### GOAL OF THE EXERCISE
Return the following from the records below: each line, word for word, starting with the line that contains "IY71_11065: hypothetical protein [K13893]" and going on through the line that contains "IY71_02570: biotin biosynthesis", with nothing outside that range.

= = = =

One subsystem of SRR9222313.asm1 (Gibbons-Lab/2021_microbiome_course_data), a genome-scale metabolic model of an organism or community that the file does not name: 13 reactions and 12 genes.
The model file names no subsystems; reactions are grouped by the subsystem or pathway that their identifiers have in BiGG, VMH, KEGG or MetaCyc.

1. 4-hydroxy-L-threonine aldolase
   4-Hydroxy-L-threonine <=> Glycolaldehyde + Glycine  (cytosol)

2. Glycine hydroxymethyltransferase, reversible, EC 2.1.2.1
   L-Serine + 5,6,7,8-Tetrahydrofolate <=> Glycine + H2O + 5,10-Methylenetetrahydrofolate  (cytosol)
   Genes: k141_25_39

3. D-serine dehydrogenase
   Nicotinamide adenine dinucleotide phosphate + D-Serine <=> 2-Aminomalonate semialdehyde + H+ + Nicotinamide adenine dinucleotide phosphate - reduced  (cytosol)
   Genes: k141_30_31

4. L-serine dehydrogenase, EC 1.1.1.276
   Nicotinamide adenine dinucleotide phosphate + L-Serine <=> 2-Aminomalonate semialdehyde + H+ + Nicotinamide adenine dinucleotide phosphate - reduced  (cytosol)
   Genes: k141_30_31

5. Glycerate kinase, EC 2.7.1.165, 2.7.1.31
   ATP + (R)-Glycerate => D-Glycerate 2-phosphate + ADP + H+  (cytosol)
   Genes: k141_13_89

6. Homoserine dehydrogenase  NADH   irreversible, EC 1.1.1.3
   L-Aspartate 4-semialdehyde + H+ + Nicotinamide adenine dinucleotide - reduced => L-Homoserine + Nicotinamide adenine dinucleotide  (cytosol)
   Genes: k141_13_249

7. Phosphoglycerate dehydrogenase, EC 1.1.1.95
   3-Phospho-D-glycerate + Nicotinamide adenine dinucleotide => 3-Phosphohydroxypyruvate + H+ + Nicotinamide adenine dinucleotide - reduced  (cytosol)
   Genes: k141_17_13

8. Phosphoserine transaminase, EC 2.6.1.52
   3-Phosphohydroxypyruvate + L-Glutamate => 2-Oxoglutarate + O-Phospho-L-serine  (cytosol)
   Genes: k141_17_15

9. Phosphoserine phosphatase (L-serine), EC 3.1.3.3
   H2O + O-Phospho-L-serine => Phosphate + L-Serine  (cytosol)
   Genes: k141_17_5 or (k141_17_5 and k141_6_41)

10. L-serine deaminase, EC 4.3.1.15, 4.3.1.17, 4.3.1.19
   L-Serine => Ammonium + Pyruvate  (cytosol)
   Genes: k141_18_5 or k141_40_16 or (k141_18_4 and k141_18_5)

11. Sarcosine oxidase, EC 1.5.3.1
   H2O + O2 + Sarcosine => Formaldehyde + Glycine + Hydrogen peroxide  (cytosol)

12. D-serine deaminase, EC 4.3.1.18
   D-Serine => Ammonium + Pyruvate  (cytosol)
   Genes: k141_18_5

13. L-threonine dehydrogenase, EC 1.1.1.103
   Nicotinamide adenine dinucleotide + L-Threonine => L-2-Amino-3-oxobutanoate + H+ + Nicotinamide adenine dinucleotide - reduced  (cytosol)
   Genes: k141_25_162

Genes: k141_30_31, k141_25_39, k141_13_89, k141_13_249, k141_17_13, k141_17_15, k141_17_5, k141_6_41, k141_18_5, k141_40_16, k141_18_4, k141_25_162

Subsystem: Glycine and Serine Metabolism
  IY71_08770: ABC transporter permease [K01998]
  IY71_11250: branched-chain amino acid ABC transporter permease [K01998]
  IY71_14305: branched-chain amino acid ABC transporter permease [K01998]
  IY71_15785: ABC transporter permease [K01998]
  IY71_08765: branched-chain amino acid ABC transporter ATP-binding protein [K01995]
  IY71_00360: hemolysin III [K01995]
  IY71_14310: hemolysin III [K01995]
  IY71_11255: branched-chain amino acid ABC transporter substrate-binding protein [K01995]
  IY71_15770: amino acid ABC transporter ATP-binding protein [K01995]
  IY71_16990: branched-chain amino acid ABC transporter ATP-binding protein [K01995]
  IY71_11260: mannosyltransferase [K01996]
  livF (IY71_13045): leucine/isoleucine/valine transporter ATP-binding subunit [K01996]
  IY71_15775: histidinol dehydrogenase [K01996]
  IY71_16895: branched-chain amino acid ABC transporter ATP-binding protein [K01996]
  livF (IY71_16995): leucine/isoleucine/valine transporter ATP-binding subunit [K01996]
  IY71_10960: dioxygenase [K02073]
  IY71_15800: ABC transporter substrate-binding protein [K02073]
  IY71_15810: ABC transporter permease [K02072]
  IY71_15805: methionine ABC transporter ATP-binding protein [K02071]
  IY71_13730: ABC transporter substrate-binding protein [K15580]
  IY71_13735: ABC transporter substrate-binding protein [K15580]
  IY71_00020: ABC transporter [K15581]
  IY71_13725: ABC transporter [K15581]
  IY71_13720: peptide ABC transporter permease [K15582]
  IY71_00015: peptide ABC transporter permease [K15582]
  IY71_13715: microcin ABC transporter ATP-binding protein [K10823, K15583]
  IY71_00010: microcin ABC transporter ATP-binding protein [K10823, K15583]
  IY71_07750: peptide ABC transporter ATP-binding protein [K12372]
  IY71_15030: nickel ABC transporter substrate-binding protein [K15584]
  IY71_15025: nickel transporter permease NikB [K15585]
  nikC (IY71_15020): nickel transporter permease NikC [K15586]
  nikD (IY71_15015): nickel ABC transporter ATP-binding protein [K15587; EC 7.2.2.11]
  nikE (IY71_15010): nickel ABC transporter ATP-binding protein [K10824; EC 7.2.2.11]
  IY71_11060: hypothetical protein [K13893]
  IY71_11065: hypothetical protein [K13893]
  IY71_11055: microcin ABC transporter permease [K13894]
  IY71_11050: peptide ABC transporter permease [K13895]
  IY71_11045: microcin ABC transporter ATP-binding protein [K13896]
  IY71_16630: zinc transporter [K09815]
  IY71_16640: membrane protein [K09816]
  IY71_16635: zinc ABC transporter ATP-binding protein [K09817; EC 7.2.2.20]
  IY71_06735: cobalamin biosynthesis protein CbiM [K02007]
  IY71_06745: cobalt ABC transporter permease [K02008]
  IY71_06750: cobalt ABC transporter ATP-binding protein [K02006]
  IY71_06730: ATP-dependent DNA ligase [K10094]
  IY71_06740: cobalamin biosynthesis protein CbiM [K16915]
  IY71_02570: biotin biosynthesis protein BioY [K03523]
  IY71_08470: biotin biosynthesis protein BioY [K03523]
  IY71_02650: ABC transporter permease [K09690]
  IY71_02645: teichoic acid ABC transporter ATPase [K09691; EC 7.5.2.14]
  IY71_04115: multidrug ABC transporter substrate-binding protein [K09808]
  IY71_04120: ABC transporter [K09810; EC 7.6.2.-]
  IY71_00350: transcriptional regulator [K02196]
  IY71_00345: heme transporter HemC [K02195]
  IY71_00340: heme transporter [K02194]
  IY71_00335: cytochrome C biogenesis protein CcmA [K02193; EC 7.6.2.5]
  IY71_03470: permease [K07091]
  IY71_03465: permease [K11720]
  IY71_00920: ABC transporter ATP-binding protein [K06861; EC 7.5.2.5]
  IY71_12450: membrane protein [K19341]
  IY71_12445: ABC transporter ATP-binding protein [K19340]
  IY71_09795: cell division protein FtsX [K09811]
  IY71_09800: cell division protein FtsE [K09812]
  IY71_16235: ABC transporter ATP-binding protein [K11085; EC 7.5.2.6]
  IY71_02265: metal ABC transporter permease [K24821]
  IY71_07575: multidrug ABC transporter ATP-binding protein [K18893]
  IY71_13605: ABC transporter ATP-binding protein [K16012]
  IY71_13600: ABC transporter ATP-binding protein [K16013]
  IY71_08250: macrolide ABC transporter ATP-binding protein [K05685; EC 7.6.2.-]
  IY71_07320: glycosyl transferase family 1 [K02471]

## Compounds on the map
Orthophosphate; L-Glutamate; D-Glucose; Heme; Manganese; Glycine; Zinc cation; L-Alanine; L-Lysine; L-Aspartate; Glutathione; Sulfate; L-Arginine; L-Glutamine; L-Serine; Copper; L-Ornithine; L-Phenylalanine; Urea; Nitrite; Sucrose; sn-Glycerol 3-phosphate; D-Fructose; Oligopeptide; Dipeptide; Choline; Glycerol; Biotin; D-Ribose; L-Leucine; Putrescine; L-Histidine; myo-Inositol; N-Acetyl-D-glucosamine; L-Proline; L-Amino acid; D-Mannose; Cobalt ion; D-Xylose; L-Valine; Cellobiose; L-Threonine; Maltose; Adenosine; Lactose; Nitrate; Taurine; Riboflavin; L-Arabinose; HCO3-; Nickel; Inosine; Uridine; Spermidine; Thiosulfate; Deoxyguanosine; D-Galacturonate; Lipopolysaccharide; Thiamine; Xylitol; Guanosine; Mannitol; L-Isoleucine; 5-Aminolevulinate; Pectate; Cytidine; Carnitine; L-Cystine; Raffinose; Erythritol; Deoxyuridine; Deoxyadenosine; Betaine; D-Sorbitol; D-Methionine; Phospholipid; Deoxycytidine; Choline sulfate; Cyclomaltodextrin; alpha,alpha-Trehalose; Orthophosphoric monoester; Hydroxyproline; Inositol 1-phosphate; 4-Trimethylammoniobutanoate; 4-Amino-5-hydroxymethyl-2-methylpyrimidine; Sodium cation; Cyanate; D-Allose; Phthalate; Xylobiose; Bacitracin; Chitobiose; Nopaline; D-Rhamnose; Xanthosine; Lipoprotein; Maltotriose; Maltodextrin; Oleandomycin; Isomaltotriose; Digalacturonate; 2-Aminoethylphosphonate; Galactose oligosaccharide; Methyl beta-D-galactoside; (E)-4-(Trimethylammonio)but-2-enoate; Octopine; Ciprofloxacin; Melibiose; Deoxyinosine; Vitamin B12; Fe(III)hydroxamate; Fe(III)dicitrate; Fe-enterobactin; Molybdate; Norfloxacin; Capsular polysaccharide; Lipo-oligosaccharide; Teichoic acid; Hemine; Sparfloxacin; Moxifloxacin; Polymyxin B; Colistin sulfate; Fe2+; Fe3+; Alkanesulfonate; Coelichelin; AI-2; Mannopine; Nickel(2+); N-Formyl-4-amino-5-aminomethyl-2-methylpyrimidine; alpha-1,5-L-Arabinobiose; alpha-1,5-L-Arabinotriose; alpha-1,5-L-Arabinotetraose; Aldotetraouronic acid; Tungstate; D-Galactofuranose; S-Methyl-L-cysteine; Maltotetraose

= = = =

### ANSWER FOR THE TASK
  IY71_11065: hypothetical protein [K13893]
  IY71_11055: microcin ABC transporter permease [K13894]
  IY71_11050: peptide ABC transporter permease [K13895]
  IY71_11045: microcin ABC transporter ATP-binding protein [K13896]
  IY71_16630: zinc transporter [K09815]
  IY71_16640: membrane protein [K09816]
  IY71_16635: zinc ABC transporter ATP-binding protein [K09817; EC 7.2.2.20]
  IY71_06735: cobalamin biosynthesis protein CbiM [K02007]
  IY71_06745: cobalt ABC transporter permease [K02008]
  IY71_06750: cobalt ABC transporter ATP-binding protein [K02006]
  IY71_06730: ATP-dependent DNA ligase [K10094]
  IY71_06740: cobalamin biosynthesis protein CbiM [K16915]
  IY71_02570: biotin biosynthesis protein BioY [K03523]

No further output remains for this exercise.